Si parla di sanzioni fino al 10% del fatturato alla prima violazione e fino al 20% in caso di violazioni ripetute. I gatekeeper avranno tre mesi per dichiarare il loro status alla Commissione, ai quali seguiranno ulteriori due mesi per la convalida da parte dell’UE. Si tratta di tempistiche che di fatto posticipano l’applicazione del regolamento al prossimo anno, dando il tempo alle Big Tech per aderire alle nuove normative.


Digital Markets Act (DMA)


Il ritardo potrebbe anche fungere da catalizzatore per le critiche, che già stanno arrivando, se la Commissione non risolverà eventuali contraddizioni insite nel testo. Sul quale, in particolare, hanno puntato il dito le grandi realtà americane, che di fatto vengono prese di mira in prima istanza dal DMA. Il regolamento, infatti, non troppo velatamente è indirizzato specificamente a Google, Apple e Facebook, prima di ogni altro. Un’altra controversia è nata a proposito degli annunci pubblicitari mirati, in un primo momento vietati solo ai minori e, nella nuova bozza del testo, bloccati a tutti gli utenti, a meno di esplicito consenso.

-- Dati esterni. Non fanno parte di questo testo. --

Path2Models BMID000000140471: Chlorocyclohexane and chlorobenzene degradation
Organism: Cyanothece sp. (strain PCC 7822)
6 reactions and 8 genes.
The model assigns no subsystems; reactions are grouped by the KEGG pathway of their KEGG reaction. Arrows are two-way because the pipeline did not curate directions.

1. 4-carboxymethylenebut-2-en-4-olide lactonohydrolase, EC 3.1.1.45
   H2O + trans-dienelactone <=> H(+) + maleylacetate  (intracellular)
   Genes: Cyan7822_2508 or Cyan7822_4211 or Cyan7822_5440 or Cyan7822_5681 or MetaCyc_GJAC_5740_MONOMER or MetaCyc_GJAC_4255_MONOMER or MetaCyc_GJAC_2537_MONOMER or MetaCyc_GJAC_5496_MONOMER

2. 4-Carboxymethylenebut-2-en-4-olide lactonohydrolase, EC 3.1.1.45
   H2O + 4-carboxylatomethylenebut-2-en-4-olide <=> H(+) + maleylacetate  (intracellular)
   Genes: Cyan7822_2508 or Cyan7822_4211 or Cyan7822_5440 or Cyan7822_5681 or MetaCyc_GJAC_5740_MONOMER or MetaCyc_GJAC_4255_MONOMER or MetaCyc_GJAC_2537_MONOMER or MetaCyc_GJAC_5496_MONOMER

3. 4-carboxymethylenebut-2-en-4-olide lactonohydrolase, EC 3.1.1.45
   H2O + 2,5-dichloro-trans-dienelactone <=> H(+) + 2,5-dichloro-4-oxohex-2-enedioate(2-)  (intracellular)
   Genes: Cyan7822_2508 or Cyan7822_4211 or Cyan7822_5440 or Cyan7822_5681

4. R05511, EC 3.1.1.45
   H2O + cis-2-chloro-4-carboxylatomethylenebut-2-en-1,4-olide <=> H(+) + 2-chloromaleylacetate  (intracellular)
   Genes: Cyan7822_2508 or Cyan7822_4211 or Cyan7822_5440 or Cyan7822_5681

5. Protoanemonin lactonohydrolase, EC 3.1.1.45
   H2O + protoanemonin <=> H(+) + cis-Acetylacrylate  (intracellular)
   Genes: Cyan7822_2508 or Cyan7822_4211 or Cyan7822_5440 or Cyan7822_5681

6. 2,3,5-trichlorodienelactone lactonohydrolase, EC 3.1.1.45
   H2O + 2,3,5-Trichlorodienelactone <=> H(+) + 2,3,5-trichloromaleylacetic acid  (intracellular)
   Genes: Cyan7822_2508 or Cyan7822_4211 or Cyan7822_5440 or Cyan7822_5681

Genes: Cyan7822_2508, Cyan7822_4211, Cyan7822_5440, Cyan7822_5681, MetaCyc_GJAC_5740_MONOMER, MetaCyc_GJAC_4255_MONOMER, MetaCyc_GJAC_2537_MONOMER, MetaCyc_GJAC_5496_MONOMER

Digital Markets Act: cosa prevede


Il Digital Markets Act punta ad agire in maniera preventiva, piuttosto che ricorrere al più tradizionale metodo delle multe dopo che le violazioni sono state compiute. Trattandosi di un regolamento, quindi, sarà applicabile non appena entrerà in vigore, ovvero a partire da 20 giorni dopo la pubblicazione sulla Gazzetta Ufficiale.


In primo luogo si occupa di installazione di software e, in particolare browser web, sui dispositivi prima della vendita, puntando a proteggere la libertà decisionale dell’utente nella scelta del software da utilizzare. In termini di interoperabilità, invece, si proverà a limitare le comunicazioni tra le app di messaggistica e le piattaforme di social media, garantendo il più possibile la privacy dei cittadini.


I gatekeeper non potranno poi sfruttare le capacità di controllo sulle proprie piattaforme per favorire i propri annunci pubblicitari a discapito di quelli di altre aziende. Inoltre, non potranno obbligare gli sviluppatori che usano le loro piattaforme a utilizzare il proprio sistema di pagamento: è naturalmente il caso di Google e Apple che impediscono agli sviluppatori di avere piattaforme di pagamento alternative rispetto a quelle di Play Store e App Store.


Inoltre, gli sviluppatori dovranno poter mettere a disposizione degli utenti di qualsiasi dispositivo i loro software senza dover necessariamente passare dallo store del proprietario della piattaforma. Quindi, ad esempio, poter mettere a disposizione app per iPhone senza usare App Store. Sappiamo che per ogni vendita effettuata tramite i loro store i gatekeeper trattengono quote sui guadagni fino al 30%. Ancora, gli sviluppatori devono poter accedere alle funzionalità hardware degli smartphone in maniera più libera.